The app aims to create awareness about the basic securities markets concepts, KYC process, trading and settlement among others
It is available in both English and Hindi on the Play Store and the App Store
Last month, SEBI had warned mutual funds against making investments in crypto-related products until it’s bill and regulations are in place
The Securities and Exchange Board of India (SEBI) has launched a mobile app for educating investors called ‘Saa₹thi’ at a recently held event attended by SEBI officials.
“This mobile app is yet another initiative of SEBI with a view to empowering investors with knowledge about the securities market. With the recent surge in individual investors entering the market, and more importantly a large proportion of trading being mobile phone-based, this app will be helpful in easily accessing the relevant information,” said Ajay Tyagi, chairman of SEBI.
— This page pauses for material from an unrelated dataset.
STAU1 interacts with UBE2D3 (IntAct/BioGRID) [PMID 21900206]; UBE2O (BioGRID) [PMID 30948266]; UBE4B (BioGRID) [PMID 35831314]; UBN2 (BioGRID) [PMID 36232890]; UBR4 (BioGRID) [PMID 30948266]; UBTF (BioGRID) [PMID 30948266]; UFL1 (BioGRID) [PMID 30948266, 32807901]; UGDH (BioGRID) [PMID 36232890]; UGGT1 (BioGRID) [PMID 30948266]; UHRF1 (BioGRID) [PMID 30948266]; UNC45A (BioGRID) [PMID 30948266]; UNK (BioGRID) [PMID 36232890]; UPF1 (BIND/IntAct/BioGRID/HPRD) [PMID 15680326, 16186820, 23125841, 23722113, 24778252, 28514442 and 4 more]; UPF2 (BioGRID) [PMID 36232890]; UPF3B (BioGRID) [PMID 23125841, 30948266]; UQCRC1 (BioGRID) [PMID 30948266]; UQCRC2 (BioGRID) [PMID 36232890]; URB1 (BioGRID) [PMID 30948266, 36232890]; URB2 (BioGRID) [PMID 30948266]; USP10 (BioGRID) [PMID 36232890]; USP16 (BioGRID) [PMID 36232890]; USP36 (BioGRID) [PMID 30948266, 36232890]; USP39 (BioGRID) [PMID 30948266]; USP7 (BioGRID) [PMID 36243803]; USP9X (BioGRID) [PMID 30948266].
STAU1 interacts with UTP11 (BioGRID) [PMID 29395067]; UTP14A (BioGRID) [PMID 36232890]; UTP15 (BioGRID) [PMID 29395067, 30948266]; UTP18 (BioGRID) [PMID 29395067]; UTP20 (BioGRID) [PMID 30948266]; UTP23 (BioGRID) [PMID 33961781]; UTP3 (BioGRID) [PMID 30948266]; UTP4 (BioGRID) [PMID 29395067, 30948266, 36232890]; UTP6 (BioGRID) [PMID 29395067]; VARS1 (BioGRID) [PMID 23125841, 30948266, 36232890]; VCL (BioGRID) [PMID 36232890]; VIM (BioGRID) [PMID 23125841]; VPS13C (BioGRID) [PMID 30948266]; VPS33B (BioGRID) [PMID 30948266]; WAPL (BioGRID) [PMID 30948266]; WARS1 (BioGRID) [PMID 36232890]; WASHC2A (BioGRID) [PMID 36232890]; WASL (BioGRID) [PMID 36232890]; WDR12 (BioGRID) [PMID 29395067]; WDR3 (BioGRID) [PMID 29395067]; WDR36 (BioGRID) [PMID 29395067, 30948266]; WDR43 (BioGRID) [PMID 29395067, 30948266]; WDR46 (BioGRID) [PMID 28514442, 29395067, 33961781, 36232890]; WDR48 (BioGRID) [PMID 36232890]; WDR5 (BioGRID) [PMID 33022573].
STAU1 interacts with WDR6 (BioGRID) [PMID 30948266, 36232890]; WDR74 (BioGRID) [PMID 29395067]; WDR75 (BioGRID) [PMID 29395067]; WDR77 (BioGRID) [PMID 28977470, 36232890]; WDR82 (BioGRID) [PMID 36232890]; WDR83 (BioGRID) [PMID 36232890]; WIZ (BioGRID) [PMID 36232890]; WWP2 (BioGRID) [PMID 31048545]; XAB2 (BioGRID) [PMID 36232890]; XPC (IntAct/BioGRID) [PMID 34591642, 36232890]; XPO1 (BioGRID) [PMID 23125841, 30948266]; XPOT (BioGRID) [PMID 30948266]; XRCC5 (BioGRID) [PMID 30948266]; XRN1 (BioGRID) [PMID 36232890]; YBX1 (IntAct/BioGRID) [PMID 23125841, 23986595, 25497084, 35831314]; YBX2 (BioGRID) [PMID 33961781]; YBX3 (BioGRID) [PMID 36232890]; YLPM1 (BioGRID) [PMID 36232890]; YTHDC2 (BioGRID) [PMID 29395067, 30948266, 36232890]; YTHDF1 (BioGRID) [PMID 36232890]; YTHDF2 (BioGRID) [PMID 29395067, 36232890]; YTHDF3 (BioGRID) [PMID 36232890]; YWHAQ (BioGRID) [PMID 23125841]; YWHAZ (BioGRID) [PMID 23125841]; ZBTB18 (IntAct) [PMID 35800763].
STAU1 interacts with ZBTB2 (BioGRID) [PMID 33301849]; ZBTB38 (BioGRID) [PMID 26186194]; ZBTB47 (BioGRID) [PMID 33961781]; ZC3H10 (BioGRID) [PMID 33961781]; ZC3H14 (BioGRID) [PMID 36232890]; ZC3H15 (BioGRID) [PMID 23125841, 30948266, 36232890]; ZC3H18 (BioGRID) [PMID 29298432]; ZC3H3 (BioGRID) [PMID 33961781]; ZC3H4 (BioGRID) [PMID 36232890]; ZC3H7A (BioGRID) [PMID 29395067, 36232890]; ZC3HAV1 (IntAct/BioGRID) [PMID 28514442, 30948266, 33961781, 36232890]; ZCCHC3 (BioGRID) [PMID 36232890]; ZFC3H1 (BioGRID) [PMID 36232890]; ZFP91 (BioGRID) [PMID 36232890]; ZFR (BioGRID) [PMID 23125841, 30948266, 36232890]; ZFYVE1 (BioGRID) [PMID 36232890]; ZMAT2 (BioGRID) [PMID 36232890]; ZMAT3 (IntAct/BioGRID) [PMID 25416956]; ZMYM1 (BioGRID) [PMID 36232890]; ZNF207 (BioGRID) [PMID 30948266]; ZNF24 (BioGRID) [PMID 36232890]; ZNF281 (BioGRID) [PMID 36232890]; ZNF292 (BioGRID) [PMID 36232890]; ZNF330 (BioGRID) [PMID 36232890]; ZNF346 (BioGRID) [PMID 33961781, 36232890].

“I am sure that in coming times this App will be popular among the investors especially the young ones,” he added
Saa₹thi aims to create awareness about the basic securities markets concepts, KYC process, trading and settlement, mutual funds, recent market developments, investor grievances redressal mechanism, etc. It is available in both English and Hindi on the Play Store and the App Store.
Last month, Tyagi had warned mutual funds companies against making investments in crypto-related products until the government comes up with its bill and regulations on the sector. The statement was made during a media briefing after a SEBI board meeting.
During the same board meeting, the securities market regulator approved several amendments to norms regarding mutual funds and initial public offerings (IPOs) including the extension of the lock-in period for 50% of the anchor investment portion to 90 days from the current 30 days.
Most of these amendments would be coming into effect on 1 April 2022. Other changes include stricter norms for the disclosure of the usage of net proceeds from an IPO.
SEBI said that if an issuing company has set out an object for future inorganic growth but has not identified any acquisition or investment target, the amount spent on such targets and the amount for general corporate purpose (GCP) shall not exceed 35% of the total amount being raised.